Я не Душко. Они зовут кого-то другого. Я им больше не нужен, могу уходить, верней, дремать. И пытаюсь, но они щелкают затворами.

— Что?.. Где? — волнуется Душко. — Не вижу никого.

— Погляди вверх!

Под голой вершиной горы появляется зеленый папоротник, он сползает вниз. Можно уже различить головы, увеличенные шлемами с обручами из ломоноса и ежевики. Кой у кого ветки побольше, и головы кажутся рогатыми. Их пулеметы бьют по откосу, где укрылись русские. А миномет долбит по позиции Мурджиноса — ищут нашу «бреду» [41]. Душко поворачивает пулемет и дает очередь. Другое дело, не то что я — выстрел за выстрелом и часто мимо.

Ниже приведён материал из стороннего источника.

MP_ABNORMAL_FEMALE_MEIOSIS
Mus musculus, MSigDB 2026.2.Mm, Mammalian Phenotype Ontology

anomaly in the process of nuclear division that results in ova with one half the normal chromosome number of the original cell

Exact source: MP:0005168

Members (87):
- 1700028K03Rik (RIKEN cDNA 1700028K03 gene)
- Akap1 (A kinase anchor protein 1)
- Ankrd31 (ankyrin repeat domain 31)
- Atm (ataxia telangiectasia mutated)
- Atr (ataxia telangiectasia and Rad3 related)
- Brwd1 (bromodomain and WD repeat domain containing 1)
- Ccnb1ip1 (cyclin B1 interacting protein 1)
- Ccnb3 (cyclin B3)
- Cdc20 (cell division cycle 20)
- Cdc23 (CDC23 cell division cycle 23)
- Cdc25b (cell division cycle 25B)
- Cenpv (centromere protein V)
- Cks2 (CDC28 protein kinase regulatory subunit 2)
- Clspn (claspin)
- Cntd1 (cyclin N-terminal domain containing 1)
- Cpeb1 (cytoplasmic polyadenylation element binding protein 1)
- Dicer1 (dicer 1, ribonuclease type III)
- Dmc1 (DNA meiotic recombinase 1)
- Fbxo43 (F-box protein 43)
- Figla (folliculogenesis specific basic helix-loop-helix)
- Fmn2 (formin 2)
- Fmr1 (fragile X messenger ribonucleoprotein 1)
- Gja4 (gap junction protein, alpha 4)
- Gpr3 (G-protein coupled receptor 3)
- Hormad1 (HORMA domain containing 1)
- Hormad2 (HORMA domain containing 2)
- Hsf1 (heat shock factor 1)
- Hsf2bp (heat shock transcription factor 2 binding protein)
- Lfng (LFNG O-fucosylpeptide 3-beta-N-acetylglucosaminyltransferase)
- Lmna (lamin A)
- Lsm14b (LSM family member 14B)
- Marf1 (meiosis regulator and mRNA stability 1)
- Mei1 (meiotic double-stranded break formation protein 1)
- Meikin (meiotic kinetochore factor)
- Meioc (meiosis specific with coiled-coil domain)
- Meiosin (meiosis initiator)
- Mlh1 (mutL homolog 1)
- Mlh3 (mutL homolog 3)
- Morc2b (microrchidia 2B)
- Mos (Mos proto-oncogene, serine/threonine kinase)
- Msh4 (mutS homolog 4)
- Msh5 (mutS homolog 5)
- Nemp1 (nuclear envelope integral membrane protein 1)
- Nos3 (nitric oxide synthase 3, endothelial cell)
- Nppc (natriuretic peptide type C)
- Npr2 (natriuretic peptide receptor 2)
- Pabpc1l (poly(A) binding protein, cytoplasmic 1-like)
- Patl2 (protein associated with topoisomerase II homolog 2 (yeast))
- Pde3a (phosphodiesterase 3A, cGMP inhibited)
- Prdm9 (PR domain containing 9)
- Rad21 (RAD21 cohesin complex component)
- Rad21l (RAD21-like (S. pombe))
- Rad51c (RAD51 paralog C)
- Rec114 (REC114 meiotic recombination protein)
- Rec8 (REC8 meiotic recombination protein)
- Rspo1 (R-spondin 1)
- Scarb1 (scavenger receptor class B, member 1)
- Sgo2a (shugoshin 2A)
- Smc1b (structural maintenance of chromosomes 1B)
- Spata22 (spermatogenesis associated 22)
- Spdya (speedy/RINGO cell cycle regulator family, member A)
- Spidr (scaffolding protein involved in DNA repair)
- Spin1 (spindlin 1)
- Spo11 (SPO11 initiator of meiotic double stranded breaks)
- Stra8 (stimulated by retinoic acid gene 8)
- Sun1 (Sad1 and UNC84 domain containing 1)
- Syce2 (synaptonemal complex central element protein 2)
- Syce3 (synaptonemal complex central element protein 3)
- Sycp2 (synaptonemal complex protein 2)
- Sycp3 (synaptonemal complex protein 3)
- Tent5b (terminal nucleotidyltransferase 5B)
- Terb1 (telomere repeat binding bouquet formation protein 1)
- Terb2 (telomere repeat binding bouquet formation protein 2)
- Terc (telomerase RNA component)
- Tet1 (tet methylcytosine dioxygenase 1)
- Tex12 (testis expressed 12)
- Trip13 (thyroid hormone receptor interactor 13)
- Trp73 (transformation related protein 73)
- Ubb (ubiquitin B)
- Ube2s (ubiquitin-conjugating enzyme E2S)
- Vrk1 (vaccinia related kinase 1)
- Ythdc2 (YTH domain containing 2)
- Zar1 (zygote arrest 1)
- Zar1l (zygote arrest 1-like)
- Zc3hc1 (zinc finger, C3HC type 1)
- Zcchc8 (zinc finger, CCHC domain containing 8)
- Zcwpw1 (zinc finger, CW type with PWWP domain 1)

Колонна сверху дает залп и скрывается раньше, чем мы успеваем ответить. Душко и Видо перетаскивают пулемет в неглубокий овраг. Там, им кажется, поудобней. Русские перестали стрелять, должно быть, кого-то убило. Умолкли и греки. Потери утихомиривают и образумливают. На траве у водороины темные пятна, чуть одно из них начинает двигаться, Вуйо и Влахо кричат: «Вон!» — и приковывают пятно к месту. Два или три все-таки добрались до обрыва и скатились вниз. Появившаяся откуда-то пушка поднимает по всей горе красноватые столбы пыли. Немцы не знают, где мы. Они сбиты с толку — привыкли видеть нас отступающими. Сегодня по-другому, не знаю почему. И зависит это порой не от обстоятельств и причин, а от раздоров между королевскими спекулянтами в Канре.

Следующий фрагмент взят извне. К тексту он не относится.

Organism: Homo sapiens
Source: Probes & Drugs

Targets (14):
- ALDH1A1 (aldehyde dehydrogenase 1 family member A1): biochemical pActivity 4.55
- CASP1 (caspase 1): biochemical pActivity 5.4
- CASP7 (caspase 7): biochemical pActivity 5.3
- FFP: biochemical pActivity 4.25
- GLA (galactosidase alpha): biochemical pActivity 4.8
- HPGD (15-hydroxyprostaglandin dehydrogenase): biochemical pActivity 4.7
- HTT (huntingtin): biochemical pActivity 4.7
- KDM4E (lysine demethylase 4E): biochemical pActivity 4.5
- LMNA (lamin A/C): biochemical pActivity 4.9
- MAPT (microtubule associated protein tau): biochemical pActivity 4.85
- NPSR1 (neuropeptide S receptor 1): biochemical pActivity 5.2
- POLB (DNA polymerase beta): biochemical pActivity 4.7
- TGR: biochemical pActivity 4.35
- TSHR (thyroid stimulating hormone receptor): biochemical pActivity 6.1

Compound: WAY-298207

— Не вздумай опять дремать, — толкает меня Вуйо. — Еще не конец.

— Не знаю, что со мной сегодня?

— А я знаю, мы не выспались. Но если сейчас заснем, больше уж не проснемся.

— Не засну, не бойся!

— Те двое заснут у пулемета, как бог свят, заснут. Потому и уединились.

Иду посмотреть. Видо поднимает на меня усталые глаза, ресницы у него то и дело опускаются. Голову он склонил на «бреду». Душко облизывает пересохшие губы и время от времени поглядывает на меня, словно бы подмигивает: «Пришел меня будить, а сам ничуть не лучше…» Справа от него, освещенное солнцем, изнуренное лицо Мурджиноса, он покачивается из стороны в сторону. Шестая бессонная ночь — заснешь и сидя. Мне кажется, что я знаю его давно, с раннего детства. Перед глазами встают мальчик и девочка. В руках у нее чашечки. В кофейную гущу девочка налила воду, взболтала и угощает гостя. «Я бы выпил, — говорит мальчик, — знаю, что сладко, да не смею, вырастет хвост». — «А я выпила, — говорит девочка, — и ничего со мной не случилось». — «Да, но, когда пьешь в чужом доме, хвост вырастает…»

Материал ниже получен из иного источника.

GO term: dUDP biosynthetic process
Species: Sus scrofa
Database: Gene Ontology annotations
Description: The chemical reactions and pathways resulting in the formation of dUDP, deoxyuridine diphosphate (2'-deoxy-5'-uridylyl phosphate).
Identifier: GO:0006227
Synonyms: dUDP anabolism; dUDP biosynthesis; dUDP formation; dUDP synthesis
Parent terms: is a deoxyribonucleoside diphosphate biosynthetic process; is a pyrimidine deoxyribonucleoside diphosphate biosynthetic process; is a pyrimidine deoxyribonucleotide biosynthetic process; is a dUDP metabolic process
Aspect: biological process
Evidence codes: IBA biological aspect of ancestor

Genes annotated directly (2):
- DTYMK (deoxythymidylate kinase): involved in, IBA
- CMPK2 (cytidine/uridine monophosphate kinase 2): involved in, IBA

Третья атака началась криками снизу. Град пуль вздымает пыль, они свистят над головой. Это уже другие, немцы не кричат.

— Греки, — говорит Душко, — немцы позади.

Появляются головы и груди с перекрещенными пулеметными лентами. Бегут быстро. Бросили гранаты — слишком рано, они взрываются гораздо ниже нашей позиции. Я выпускаю четыре пули.

вернуться

41

Марка итальянского пулемета.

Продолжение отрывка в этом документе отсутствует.